When I watched the first two episodes of The Acolyte at the Madrid premiere I praised its cinematography, the fresher elements, and the uniqueness of the murder mystery approach for live action, as we had seen that already in animated form with several The Clone Wars and The Bad Batch story arcs before. I then hoped it'd keep the good narrative pace, and expected it to hide a big twist or two down the line.
However, whereas it kept some of those values, soon enough did it go sour in several key aspects, not just for Star Wars, but for pretty much any series that is supposed to be good and engaging. It felt like the Obi-Wan Kenobi show at times. And not in terms of cinematography, choreography, or production values, no. The Acolyte looks beautiful most of the time, with great art direction, fine use of colour, and exciting shots and cuts. Not to mention some of the best fights since the Ahsoka show, with an added martial arts touch to them. Furthermore, visual quality and care is much better, even if CGI backgrounds become jarringly apparent in some environments.
What The Acolyte shares with Obi-Wan Kenobi is an embarrassing lack of direction and supervision. It shares the absolutely dumb moments, it shares the feeling that some of the episodes have been so horribly cut and calculated that they look like cheap filler no one needed, and it shares the contradiction between taking itself seriously but then not so much, and vice-versa.
It had been marketed as perhaps the darkest thing so far in Star Wars, but then it needed to lean on cartoonish, silly jokes all the way until a certain point to then drop the starkest twist in Episode 5. So stark, so weirdly balanced that it just felt so wrong, so gratis.
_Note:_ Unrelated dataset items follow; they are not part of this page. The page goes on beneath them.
Organism: Homo sapiens
Source: Harmonizome dataset Pathway Commons Protein-Protein Interactions
Set type: interacting protein
Association: protein-protein associations from low-throughput or high-throughput protein-protein interaction data
Measurement: association by data aggregation

Genes (928):
AHNAK, LETM2, ANXA2, RNPS1, PRDX2, LGMN, NEK9, DDA1, KRT5, CCT2, SNRPD2, EPRS1, IGF2BP1, CYP2C8, SNRPB, HPRT1, SAMHD1, DDX17, NAP1L1, RPS6, PRPF39, AURKB, PABPC4, SOS1, AGL,
FOXK1, HNRNPR, HSPA4L, MRPS14, STRAP, VIM, TMED10, AKAP8, MOV10, XRCC5, YBX3, RPS8, HSPD1, SF3B4, CCT4, FXR2, OAT, H4C6, CFL1, KDM1A, BMI1, DDX21, TSR2, RPL27A, TMEM160,
EIF3G, SSBP1, H2BC13, BCLAF1, RPL10L, TIMM50, SMAD6, CAPZB, NUDT21, TEDC1, EIF3F, UBE2L3, UBA52, RPL38, MSH6, POLR2A, PTCD3, PPP3CB, RPS16, GLMN, TMED7, CDSN, SMARCC1, ANXA4, DOK1,
HSPA8, RPL7A, GAPDH, CHORDC1, MAT2A, PHF5A, KRT9, TP73, RPL5, ABL2, CCT7, RPL32, NCBP1, COPB1, PCNA, KRR1, RPL35, RPL35A, PRDX1, MTPN, LAS1L, H1-10, TUBA4A, NUP210, IPO8,
SRSF11, PRKCI, HSPA4, TCEAL1, NUDC, HSP90AA2P, KRT31, PYGL, DSP, FNIP1, FAM91A1, CDK4, RDX, DNAJB6, HSD17B10, ERH, IPO5, DIMT1, SSR4, GUCY2F, ZRANB2, MCM4, RPS23, ANP32A, ZCCHC8,
SLC25A4, MRPS11, MRPS35, RPS18, EIF2B4, LSM2, PRPF8, RPTN, PGGT1B, SEC24C, GPI, PHB2, FOXK2, DPF2, RPL37A, YWHAZ, PDXK, RAB39A, KRT4, RPL24, PGAM2, G3BP1, CDC5L, ALDH9A1, EIF5A2,
P4HB, SUPT4H1, LRRC47, GEMIN2, TUBB4B, NFKB1, ITCH, TOP1, ATG4B, SEC24B, SNRPD3, HNRNPUL2, RPL10, LRRK2, NACA, RPL3, KIFBP, MCF2L, ARNT, DDX1, RUVBL1, CLTCL1, HSPE1, RPS10, ACTA2,
PRPF6, HNRNPD, ALB, LDHA, HSPA6, TUBA1A, SF3A1, MAP7D1, FBXL13, RSL1D1, RPL13A, AZGP1, IQSEC1, DARS1, PIK3R2, SHC1, RBM28, RPS27L, ANKMY2, TMEM33, HNRNPAB, JUP, SRSF4, SMARCAL1, SART3,
DHX15, MCM5, HNRNPL, TNRC6B, TARDBP, DDX6, FLG2, ATP1A1, MPP2, SNRPE, DNAJB1, ENO1, YAE1, SSB, ANXA7, CTSA, RPL18, MCCC2, EEF2, SRRT, EIF4A1, EPS15, DCP1A, LANCL1, POLR2H,
SF3B1, SERPINB4, RAB1A, SDHA, MRPS23, MDN1, H2AJ, TSLIG3A, MATR3, TRIM41, PCMT1, CLTC, ENO2, FTO, SMARCB1, TEX10, SUGT1, KRT80, RACK1, UBE2O, PLS3, KRT35, RPL11, RBMXL2, HADHA,
DNAJC10, EIF2AK2, RAB33B, SYNE1, SRSF1, RBM3, PCBP1, SSR1, ELAVL1, RPL18A, CSNK2B, DDX20, SDHB, KRT33B, RBM34, MRPS5, DNAJB11, RPL10A, YBX1, RPS26, COPA, PRPF19, SET, RPL27, PEBP1,
EEF1A2, KRT1, PSPC1, SNRPD1, HNRNPA2B1, HNRNPK, CUL3, CCT6A, DSC2, DSG4, STUB1, VSIG8, HSPH1, HNRNPUL1, MYO1B, EGLN1, RPL31, MRPS15, HSP90AB2P, BAG4, ECH1, IQCB1, PDCD6IP, RPS2, FLCN,
MARS1, NEK1, CCT5, DHX8, TENM3, EWSR1, EXOSC9, AAMP, MAP1B, KRT17, CASS4, PRDX3, HNRNPH1, RPS14, EIF4EBP3, WDR18, S100A8, FMR1, LGALS7B, KHSRP, USP34, PLRG1, SNRPA, PRNP, EBNA1BP2,
PASK, MYCBP2, MAP1A, NIPSNAP2, RFC1, G3BP2, HYOU1, ALYREF, DDX50, DCD, ANXA1, MYL6, EZR, S100A9, TMED1, DCAF1, PRRC2C, PDCD1, SERBP1, SERPINB13, DSG1, F7, XRCC6, MYH9, MYBBP1A,
SRPK1, BCKDHA, VDAC2, C1QBP, GRB2, GPC4, FLNB, GPRASP2, WWP1, SEC61A1, NUCLEOLIN, PPIA, PLEC, CACYBP, RPL23, USP7, NOC3L, PDCD6, HNRNPCL1, NONO, SPTAN1, PNPLA2, RPS5, HADHB, RPL21,
RPS20, HNRNPDL, TPR, AHCY, ZNF638, EIF4A3, RPL23A, RPL29, KRT6C, PRMT1, STRBP, EEF1A1, PDIA6, DYNLL1, NOP2, RO60, SQSTM1, RPLP0, RCBTB1, PSMA6, HNRNPM, TF, DDX24, SFPQ, SEC23A,
SMARCC2, DOCK7, NRF1, SRSF2, TARBP2, TP63, POLR2C, CSNK2A1, KBTBD6, CLINT1, PPP1CC, HSPA5, NAT10, BEND5, SRSF3, RPS9, SCFD1, ATG16L1, IKBKG, WDR5, PPP2R1A, FUS, SERPINB2, SUPT16H, LMNA,
KRT6B, TMED2, USP9X, CKAP4, DGAT2L7P, RPL22, KLHL12, CAD, ARF1, RTRAF, RAE1, NEDD4, GRWD1, ILF3, DNAJA1, ATP5F1A, PAK1IP1, CBR3, HSPA7, ATP5F1C, FLNC, CALR, TP53, SERPINH1, NME1,
RPS3, MRPS16, PELP1, ACAT1, TMC1, SRSF5, PSMB5, TUBA3C, ARAF, RPL7, HSP90B1, PAIP2, LARP1, PHGDH, ATP5PO, PABPN1, AMPD1, TTC4, C18orf32, SNRNP200, QPCT, SRSF7, EPPK1, CSTA, TRA2A,
KRT3, KEAP1, CAT, RAB15, PTGES3, RRP1, UBASH3A, EIF3E, TGM3, MEX3B, CAND1, NIPSNAP1, TIAL1, TSR1, ANK2, ATG7, EIF5A, LRRC59, TRIM21, GYG1, RPN1, GSTP1, PCBD1, TUBA1C, PLOD3,
RPL6, LRRC40, DAP3, DLX4, RPLP1, YWHAB, CHTOP, S100A11, NUDCD3, PPP1CA, CANX, PFN1, DLAT, RBM15, RPS7, HNRNPU, KRT16, MYL12A, EIF2S2, DOK7, EXOSC3, HNRNPF, YWHAE, WDCP, POLR1C,
RAPGEF1, CALML5, RPL30, SOS2, DUT, GTPBP4, NAP1L4, RADX, U2AF2, DDB1, KRT75, SKIC3, RPS12, KRT85, RPLP2, CSNK2A2, WDR62, GARS1, DHX36, KRT6A, RPS19, RPL34, DICER1, U2SURP, CIZ1,
NSMAF, NASP, RPL26, EXOSC2, KRT2, RBM39, FASN, PIK3R3, UNC80, KARS1, CDC37L1, MIF, PRKDC, SMURF2, GFAP, EIF3CL, MCMBP, PCBP2, RPL28, IGHM, TECR, LGALS3BP, GTF3C3, ASAP3, PPP1CB,
STBD1, BYSL, IPO9, CRK, CBL, HNRNPA0, ACTB, EFTUD2, PDIA3, CSTB, EIF3D, PGK1, RPL14, RANBP2, RPS15A, ACADM, RPL4, MAMDC2, NQO2, ACTBL2, GPC6, DCAF10, WDR11, RPL13, AP2A1,
RPS24, EIF3A, SNRNP70, GTF3C4, HSD17B4, POLR2E, ARG1, GMDS, PEF1, TUBB1, CDK9, CHUK, TCF25, RPS11, SRSF10, RPS25, PARP1, SAFB2, MAP1S, PPP2R2B, YBEY, SRP9, PRPF38B, TCP1, SIRT1,
PLOD1, NOM1, F8, MYH10, HSP90AA1, PSMB2, RPL12, VTN, H1-3, MRPS27, ATP5MG, RBM12B, STIP1, AP2M1, ILK, DNAJA2, SAFB, HACD3, CHCHD2, ALDH2, HNRNPA3, IGKV1-5, TMED9, MAP1LC3A, DLD,
BUB3, CPSF6, RASSF5, GTF3C1, TAF15, SF3B2, UBB, DDOST, SEC23B, SERPINB3, KPNA2, TXN, RASSF1, PPP6R1, HSPA1B, UBA5, CIRBP, USP11, RAB11FIP5, RPL17, TFG, COXFA4, UBR4, RPL19, SLC25A5,
AIP, KRT78, DHX30, CTSD, BRIX1, IMPDH2, PRKAR2A, ANP32B, RCN2, FAF1, HNRNPC, LTV1, KRT24, HSPB1, RBM22, RUVBL2, CARM1, GEMIN4, GMPS, ILF2, NXF1, GABARAPL1, GYS1, RBMX, NCOA7,
DDX3X, TRIM11, SMARCA4, CCT3, ATP5F1B, PAICS, DNAJC7, GART, RFC2, TNRC6C, KRT77, IRGQ, NCOA5, STK4, H2BC15, WBP2, PTBP1, PRMT5, KRT10, RBM4B, TUT4, TTBK2, MCM3, KYAT3, DENND3,
S100A16, KRT14, KHDRBS1, TUFM, MRPS22, PUF60, MAP4, ZBP1, IGHG2, PDCD2, CNOT7, TRAP1, LRRC15, ALDOC, GNL3, PWP1, RPA1, MTHFD1, FTSJ3, NR3C1, INPPL1, UBC, APOBEC3B, ZNF326, NIF3L1,
IGF2BP3, ANKFY1, TGM1, LYAR, IMMT, RPL8, TBL2, TIA1, PKP1, FAM151B, PRDX4, SPTBN1, H2BC21, SLC25A3, CDC73, FAU, DLST, SRPX, UPF1, HNRNPA1, PSMB1, ATG3, EEF1G, RAB7A, PRPH,
ACTN1, MDH2, POLDIP2, SNRNP27, CKB, CDC37, DDX5, EPDR1, EDC4, MRPL17, NBR1, CCT8, GABARAPL2, SF3B3, NUP214, PABPC1, PHB1, H1-2, AGO3, PFN2, PARP2, KRT76, KRT82, DHX9, YLPM1,
TRIM28, FLNA, BCL2L2-PABPN1, MEX3D, CMAS, TNRC6A, RCC2, PACS1, XRN2, FKBP5, DDX18, CLIC1, TUBB, PURA, RPL15, WWP2, UBASH3B, SRP14, DYNC1LI1, DHX57, RPL36, RFC4, SKIC8, ATG4A, ALDH3A2,
COPS5, SRRM2, NUDT1, RBBP6, XPO1, RTCB, STK3, WDR77, SMC1A, HSP90AB1, GM2A, CTPS1, PPP2CA, POLR1A, POFUT2, RBM14, ATP6V1G2, SEC24A, RPS13, IRS4, U2AF1, RBM15B, PPA1, LUC7L2, CRKL,
SNRPG, TICAM2, POF1B, EIF3M, CHD1, YTHDC2, KRT27, MAP4K5, TAGLN2, SNRPF, PKM, AIFM1, OBSL1, RPSA, PIP, RANBP6, TRIM45, EIF3H, NPM1, TUBB2A, DYNC1H1, UBR5, H2AC4, ACOX1, CAPZA1,
GABARAP, AAK1, AGO2, FYCO1, PIK3R1, RBBP4, MRPS28, MTAP, SLC25A13, NUP88, HSPA9, RPS17, RPS3A, PRDX6, HNRNPH2, HNRNPH3, NOP56, KRT71, RELA, DCP2, CDK11A, SYNCRIP, THOC6, FNTA, IQGAP2,
WDR45B, CYP4Z2P, SNRPC, PABPC3, DAZAP1, MTHFD1L, GSN, THRAP3, CBLB, HSPA1L, PSMC3, MRPL12, KRT13, ALDH1B1, ATAD3B, SFN, LIN7A, EIF3I, EEF1B2, AHSA1, RPS4X, DDX39A, DDX47, GTF2I, SLC25A6,
SRSF9, TBC1D2B, HBA2

Set: AGO1
argonaute RISC catalytic component 1. This gene encodes a member of the Argonaute family of proteins which play a role in RNA interference. The encoded protein is highly basic, and contains a PAZ domain and a PIWI domain. It may interact with dicer1 and play a role in short-interfering-RNA-mediated gene silencing. This gene is located on chromosome 1 in a cluster of closely related family members including argonaute 3, and argonaute 4. [provided by RefSeq, Jul 2008] (NCBI Entrez Gene Database, 26523)
Link: http://www.ncbi.nlm.nih.gov/gene/26523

And at the same time, both that episode, together with Episodes 7-8 as season finale, are the more consistent in terms of storytelling and, well, pure entertainment.
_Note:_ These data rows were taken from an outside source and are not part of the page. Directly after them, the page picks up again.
hematopoietic progenitor cell differentiation
Homo sapiens, Harmonizome dataset GO Biological Process Annotations 2025

The process in which precursor cell type acquires the specialized features of a hematopoietic progenitor cell, a class of cell types including myeloid progenitor cells and lymphoid progenitor cells. (Gene Ontology, GO_0002244)

Link: http://amigo.geneontology.org/amigo/term/GO:0002244
Set type: biological process
Association: gene-biological process associations from curated gene annotations
Measurement: association by literature curation

Genes (29):
INHBA, MLF1, TP53, MIXL1, SP7, ARMC6, SFRP1, FLT3, SHH, LYN, SBDS, PLD4, TGFB1, BATF, FSTL3, TMEM190, UFL1, HOXB4, BMP4, PRRC2C, PLEK, FST, ACE, TNFRSF13B, MEOX1,
PTPRC, LMBR1L, KIT, MLLT3
ADCY2, ADD3, ADGRG6, ADIPOR1, ADIPOR2, ADRA2A, ADRM1, AEN, AFDN, AFF3, AFG3L2, AGAP3, AGPAT2, AHCY, AHCYL1, AIFM1, AIFM2, AIFM3, AIP, AK2, AKAP13, AKAP7, ALAS1, ALDH18A1, ALDH1A1,
ALDH1A2, ALDH2, ALDOA, ALG1, ALG12, ALG1L2, ALG3, ALG8, ALX1, AMDHD2, AMMECR1, ANKHD1, ANKHD1-EIF4EBP3, ANKRD27, ANKRD39, ANKRD44, ANKRD6, ANKRD7, ANKS1A, ANO5, ANP32A, ANP32CP, ANXA4, ANXA5, ANXA6,
AP1S2, AP1S3, AP3D1, AP3M1, AP3M2, APBB1, APCDD1, APH1B, APLP2, APOC1, APOD, APOE, APOLD1, APOO, ARFGAP1, ARFGAP3, ARFGEF2, ARHGAP15, ARHGAP32, ARHGAP5, ARID5B, ARL10, ARL5A, ARMC9, ARMCX1,
ARMCX3, ARMCX6, ARPP19, ARRB1, ARSG, ARSI, ASAH1, ASB4, ASCC1, ASPNAT, ASRGL1, ATG14, ATM, ATMIN, ATOH8, ATOX1, ATP10A, ATP10B, ATP11A, ATP13A2, ATP1A1, ATP5F1C, ATP5F1E, ATP5F1EP2, ATP5MC1,
ATP5MC3, ATP5MF, ATP5MJ, ATP5MK, ATP5PF, ATP5PO, ATP6AP1, ATP6AP2, ATP6V0A1, ATP6V0B, ATP6V0D1, ATP6V0E1, ATP6V0E2, ATP6V1A, ATP6V1B2, ATP6V1C1, ATP6V1D, ATP6V1E1, ATP6V1E2, ATP6V1F, ATP6V1G1, ATP6V1H, ATP7A, ATP8B2, AVPI1,
AXIN2, B3GAT1, B3GNT2, B4GALT4, B4GALT5, BAAT, BACE2, BAIAP2, BAIAP2L2, BAK1, BAMBI, BATF, BAZ2B, BCAN, BCAS3, BCHE, BCL11A, BCL2, BCL2A1, BCL2L13, BCOR, BDH1, BDH2, BECN1, BEST1,
BFAR, BHLHE41, BIK, BIN3, BIRC7, BLM, BLMH, BMP2K, BMPR2, BNIP2, BOLA1, BPGM, BPHL, BPTF, BRD2, BRI3, BTBD10, BTG3, BTN2A1, BTN2A2, BTN2A3P, BZW2, C8orf44-SGK3, CA14, CA8,
CABLES1, CACNA1H, CALM3, CALU, CAMK1D, CAMTA1, CANX, CAPG, CAPN3, CARD14, CARMIL1, CBLB, CCAR1, CCDC3, CCDC43, CCDC91, CCL18, CCL28, CCL3, CCL3L1, CCL3L3, CCNB1IP1, CCND1, CCPG1, CCT3,
CD164, CD276, CD320, CD63, CD81, CD9, CDC16, CDC42, CDC42SE1, CDC45, CDH1, CDH19, CDH3, CDK1, CDK2, CDK2AP2, CDK5R1, CDKL2, CDKN1C, CDYL, CEACAM1, CEACAM5, CEACAM6, CEACAM7, CEBPZ,
CECR2, CELF2, CELSR1, CELSR2, CEP162, CEP68, CERK, CERT1, CES1, CES1P1, CGGBP1, CHAC1, CHCHD1, CHCHD10, CHCHD2, CHCHD2P9, CHCHD3, CHCHD6, CHD1, CHD7, CHKA, CHL1, CHM, CHMP1B, CHMP2B,
CHN2, CHPT1, CHST11, CHST9, CHURC1-FNTB, CIAO2A, CIART, CIB2, CILK1, CISD1, CITED1, CLCN3, CLCN5, CLCN6, CLCN7, CLDN14, CLN6, CLN8, CLPTM1L, CLPX, CMAS, CMTM4, CNDP2, CNNM3, CNP,
CNPY3, CNTN1, COL11A1, COL14A1, COL4A1, COL9A3, COLEC11, COMMD3, COMMD9, COMT, CORO1B, COX17, COX5A, COX5B, COX6A1, COX6B1, COX6C, COX7A2, COX7A2L, COX7A2P2, COX7B, COX7C, COXFA4, CPA2, CPB2,
CPEB1, CPEB4, CPM, CPN1, CPNE1, CPPED1, CPSF2, CPVL, CRELD1, CRELD2, CREM, CROCC, CRTC3, CRYAB, CRYL1, CSGALNACT1, CSTB, CTBP2, CTCF, CTNNA2, CTNNB1, CTNS, CTSA, CTSB, CTSD,
CTSF, CTSH, CTSZ, CTTN, CUEDC2, CUL2, CUX1, CXXC5, CYB5A, CYB5R4, CYCS, CYGB, CYP27A1, CYP2U1, CYP51A1, CYRIB, CYTH3, CYTL1, DAAM1, DAAM2, DAB2, DAD1, DAPK1, DBI, DBNDD1,
DCAF11, DCLRE1C, DCPH1, DCT, DCTPP1, DCXR, DDI2, DDIT3, DDT, DDTL, DDX10, DDX25, DDX28, DDX59, DECR1, DEF6, DENND10, DENND10P1, DENND2D, DERA, DEXI, DGCR6, DGCR6L, DGCR8, DGKI,
DHCR24, DHCR7, DHRS7, DHTKD1, DHX33, DICER1, DIDO1, DIP2B, DIP2C, DIPK1A, DIPK1B, DIPK1C, DLGAP1, DLX5, DMKN, DMXL1, DMXL2, DNAAF9, DNAI3, DNAJA4, DNAJB11, DNAJB12, DNAJB14, DNAJC1, DNAJC12,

Showrunner Leslye Headland promised us "a lot of emotion, love, and passion", and while I now understand what she meant, for those elements to click the whole show desperately needed better character development. Every single one of them, with no exception, have their moment(s) of illogical takes or suddenly-changing behaviour which breaks what you had come to think of them, or the little attachment you had grown to them so far. And one could say it's to show how they're all human, hesitant, and imperfect, but it's not that, it's just poorly scripted twists.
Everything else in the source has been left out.